Hoverboards are also threatening the safety of shopping centers—with one combusting in a suburban Texas mall during its busy after-Christmas sales. The mall has since banned hoverboards from its premises. In Dubai, hoverboards have been banned from malls since October 2015.
Roads and sidewalks
Since 2011, the United Kingdom’s Department of Transportation has prohibited the use of motorized vehicles such as Segways on its roads and sidewalks. Its ban on hoverboards is an extension of this.
While it is legal to own a hoverboard in New York, it’s illegal to operate one pretty much anywhere outside of your residence. Hoverboards have been banned from New York City streets and subways since mid-November, and given the cautionary posters that the Metropolitan Transit Authority posted in buses and subway cars this week, it doesn’t look like that will be changing any time soon.
For his decision to ban hoverboards, New South Wales Minister of Roads Duncan Gay was dubbed “The Christmas Grinch.” Gay doesn’t mind the title however, saying that he’d rather subject himself to negative public opinion than compromise a child’s safety. “I want people to know and send a message that these toys have real safety concerns,” he cautions.
Southern California commuter trains
In early January, Metrolink—Southern California’s commuter rail system—banned hoverboards. The ban was issued in response to a cellphone video that captured a hoverboard combusting in Los Angeles’ Koreatown.
The Mardis Gras parade in Mobile, Alabama
Mobile, Alabama, has long been celebrated as the cradle of Mardis Gras in America—with its annual parade season drawing thousands of spectators. This also makes it an especially risky location for a hoverboard explosion. So this year, in the interest of public safety, the Mobile police announced that anyone in possession of a hoverboard near the parade route would be fined or even arrested. Let the good times roll on foot, not wheels, people.

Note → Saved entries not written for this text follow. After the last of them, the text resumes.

Starch and sucrose metabolism in Homo sapiens
Subsystem of blankName (saracardoso/Metabolic_Models), a genome-scale metabolic model of Homo sapiens. It holds 38 reactions and 31 genes.

1. MAR04122, EC 1.1.1.22
   H2O + 2 NAD+ + UDP-glucose => 3 H+ + 2 NADH + UDP-glucuronate  (cytosol)
   Genes: UGDH
   Evidence: PMID 9737970, 9850599

2. MAR04837, EC 3.2.1.28
   H2O + trehalose => 2 glucose  (extracellular)
   Genes: TREH or PGGHG
   Evidence: PMID 5125320, 8222277, 8773341, 9427547 Closed in the default model.

3. MAR09727, EC 2.4.1.11
   UDP-glucose => H+ + UDP + glycogen  (cytosol)
   Genes: GYS1 or GYS2 or PPP1R3C or PPP1R3B Closed in the default model.

4. MAR08568, EC 3.2.1.1
   H2O + maltodecaose => fructose + maltononaose  (cytosol)
   Genes: LYZL1 or AMY1B or AMY1C or AMY1A or AMY2B or AMY2A Closed in the default model.

5. MAR08570, EC 3.2.1.1
   2 H2O + maltononaose => 2 fructose + maltoheptaose  (cytosol)
   Genes: LYZL1 or AMY1B or AMY1C or AMY1A or AMY2B or AMY2A Closed in the default model.

6. MAR08572, EC 3.2.1.1
   H2O + maltoheptaose => fructose + maltohexaose  (cytosol)
   Genes: LYZL1 or AMY1B or AMY1C or AMY1A or AMY2B or AMY2A Closed in the default model.

7. MAR08574, EC 3.2.1.1
   H2O + maltohexaose => fructose + maltopentaose  (cytosol)
   Genes: LYZL1 or AMY1B or AMY1C or AMY1A or AMY2B or AMY2A Closed in the default model.

8. MAR08576, EC 3.2.1.1
   H2O + maltopentaose => fructose + maltotetraose  (cytosol)
   Genes: LYZL1 or AMY1B or AMY1C or AMY1A or AMY2B or AMY2A Closed in the default model.

9. MAR08578, EC 3.2.1.1
   H2O + maltotetraose => fructose + maltotriose  (cytosol)
   Genes: LYZL1 or AMY1B or AMY1C or AMY1A or AMY2B or AMY2A

10. MAR08591, EC 3.2.1.20
   H2O + maltotriose => glucose + maltose  (cytosol)
   Genes: GANC or MGAM

11. MAR08582, EC 3.2.1.1
   H2O + maltose => 2 fructose  (cytosol)
   Genes: LYZL1 or AMY1B or AMY1C or AMY1A or AMY2B or AMY2A Closed in the default model.

12. MAR08587, EC 3.2.1.20
   H2O + maltose => 2 glucose  (cytosol)
   Genes: GANC or MGAM Closed in the default model.

13. MAR08580, EC 3.2.1.1
   H2O + maltotriose => fructose + maltose  (cytosol)
   Genes: LYZL1 or AMY1B or AMY1C or AMY1A or AMY2B or AMY2A Closed in the default model.

14. MAR08569, EC 3.2.1.1
   H2O + maltodecaose => glucose + maltononaose  (extracellular)
   Genes: LYZL1 or AMY1B or AMY1C or AMY1A or AMY2B or AMY2A Closed in the default model.

15. MAR08571, EC 3.2.1.1
   2 H2O + maltononaose => 2 glucose + maltoheptaose  (extracellular)
   Genes: LYZL1 or AMY1B or AMY1C or AMY1A or AMY2B or AMY2A Closed in the default model.

16. MAR08573, EC 3.2.1.1
   H2O + maltoheptaose => glucose + maltohexaose  (extracellular)
   Genes: LYZL1 or AMY1B or AMY1C or AMY1A or AMY2B or AMY2A Closed in the default model.

17. MAR08575, EC 3.2.1.1
   H2O + maltohexaose => glucose + maltopentaose  (extracellular)
   Genes: LYZL1 or AMY1B or AMY1C or AMY1A or AMY2B or AMY2A Closed in the default model.

18. MAR08577, EC 3.2.1.1
   H2O + maltopentaose => glucose + maltotetraose  (extracellular)
   Genes: LYZL1 or AMY1B or AMY1C or AMY1A or AMY2B or AMY2A Closed in the default model.

19. MAR08579, EC 3.2.1.1
   H2O + maltotetraose => glucose + maltotriose  (extracellular)
   Genes: LYZL1 or AMY1B or AMY1C or AMY1A or AMY2B or AMY2A Closed in the default model.

20. MAR08581, EC 3.2.1.1
   H2O + maltotriose => glucose + maltose  (extracellular)
   Genes: LYZL1 or AMY1B or AMY1C or AMY1A or AMY2B or AMY2A Closed in the default model.

21. MAR03989, EC 3.2.1.20
   H2O + maltose => 2 glucose  (extracellular)
   Genes: CAPN3 or GAA or GANC or MGAM
   Evidence: PMID 1885588, 2141837, 3128290, 6362728, 7358666 Closed in the default model.

22. MAR08592, EC 3.2.1.20
   H2O + maltotriose => glucose + maltose  (lysosome)
   Genes: GAA

23. MAR08589, EC 3.2.1.20
   H2O + maltose => 2 glucose  (lysosome)
   Genes: GAA

24. MAR08583, EC 3.2.1.3
   8 H2O + starch structure 1 => 8 glucose + starch structure 2  (extracellular)
   Genes: MGAM Closed in the default model.

25. MAR08584, EC 3.2.1.10
   H2O + starch structure 2 => glucose + maltose  (extracellular)
   Genes: SI Closed in the default model.

26. Alpha-Amylase, Extracellular (Glygn2 -> Glygn4) (MAR00072), EC 3.2.1.1
   8 H2O + glycogenin G4G7 => 8 glucose + Glycogen, Structure 4 (Glycogenin-1,6-{2[1,4-Glc], [1,4-Glc]})  (extracellular)
   Genes: (SLC7A9 and SLC3A1) or SLC3A2 or AMY1B or AMY1C or AMY1A or AMY2B or AMY2A Closed in the default model.

27. Oligo-1, 6-Glucosidase (Glygn4 -> Glygn5), Extracellular (MAR01560), EC 3.2.1.10
   H2O + Glycogen, Structure 4 (Glycogenin-1,6-{2[1,4-Glc], [1,4-Glc]}) => glucose + Glycogen, Structure 5 (Glycogenin-2[1,4-Glc])  (extracellular)
   Genes: SI Closed in the default model.

28. Alpha, Alpha-Trehalase (MAR01812), EC 3.2.1.28
   H2O + trehalose => 2 glucose  (cytosol)
   Genes: TREH or PGGHG Closed in the default model.

29. UDPglucose Pyrophosphohydrolase (MAR02021), EC 3.6.1.45
   H2O + UDP-glucose => 2 H+ + UMP + glucose-1-phosphate  (extracellular)
   Genes: ENPP3 or ENPP1
   Evidence: PMID 11579996, 11946484, 12429023, 12846830, 1315502, 2822037, 2848456, 3001038, 4403504, 7532398, 7860751, 8001561

30. MAR05395, EC 2.4.1.186
   glycogenin + 8 UDP-glucose => glycogenin G8 + 8 H+ + 8 UDP  (cytosol)
   Genes: GYG2 or GYG1
   Evidence: PMID 12133002, 4475632, 5810070 Closed in the default model.

31. MAR05396, EC 2.4.1.11
   glycogenin G8 + 3 UDP-glucose => glycogenin G11 + 3 H+ + 3 UDP  (cytosol)
   Genes: GYG2 or GYS1 or GYS2 or GYG1
   Evidence: PMID 12133002, 4475632, 5810070 Closed in the default model.

32. MAR05397, EC 2.4.1.18
   glycogenin G11 => glycogenin G4G7  (cytosol)
   Genes: GBE1
   Evidence: PMID 12133002, 4475632, 5810070 Closed in the default model.

33. MAR05398, EC 2.4.1.1
   glycogenin G4G7 + 3 Pi => 3 glucose-1-phosphate + glycogenin G4G4  (cytosol)
   Genes: PYGM or PYGL or PYGB
   Evidence: PMID 12133002, 4475632, 5810070 Closed in the default model.

34. MAR08585, EC 2.7.1.106
   1,3-bisphospho-D-glycerate + glucose-1-phosphate => 3-phospho-D-glycerate + glucose-1,6-bisphosphate  (cytosol)
   Genes: PGM2L1

35. MAR05399, EC 2.4.1.25
   glycogenin G4G4 => glycogenin G7G1  (cytosol)
   Genes: AGL
   Evidence: PMID 12133002, 4475632, 5810070 Closed in the default model.

36. MAR05400, EC 3.2.1.33
   glycogenin G7G1 + H2O => glucose + glycogenin G7  (cytosol)
   Genes: AGL
   Evidence: PMID 12133002, 4475632, 5810070 Closed in the default model.

37. MAR05401, EC 2.4.1.1
   glycogenin G7 + 7 Pi => 7 glucose-1-phosphate + glycogenin  (cytosol)
   Genes: PYGM or PYGL or PYGB
   Evidence: PMID 12133002, 4475632, 5810070 Closed in the default model.

38. Glycogen Debranching Enzyme (MAR01380), EC 3.2.1.33
   glycogenin G4G4 + H2O => glucose + glycogenin G7  (cytosol)
   Genes: AGL
   Evidence: PMID 1374391 Closed in the default model.

Genes: CAPN3, GAA, GANC, MGAM, UGDH, TREH, PGGHG, GYG2, GYG1, GYS1, GYS2, PPP1R3C, PPP1R3B, GBE1, PYGM, PYGL, PYGB, AGL, LYZL1, AMY1B, AMY1C, AMY1A, AMY2B, AMY2A, SI, PGM2L1, SLC7A9, SLC3A1, SLC3A2, ENPP3, ENPP1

After a video of Mike Tyson falling off a hoverboard went viral last month, Lewiston, Maine, instituted a ban on hoverboards. Deputy City Administrator Phil Nadeau was quoted saying, “When I saw [Tyson] fall, I was shocked at how easy it could be … they carry an inherent risk in their design.” And though the city could not cite any instances of hoverboards being used indoors, its library apparently has an indoor-skateboarding problem. And so the Lewiston City Council voted to ban “hoverboards and all similar-wheeled devices from indoor use in city buildings.” The city’s library director added, “It’s just not appropriate for the library.”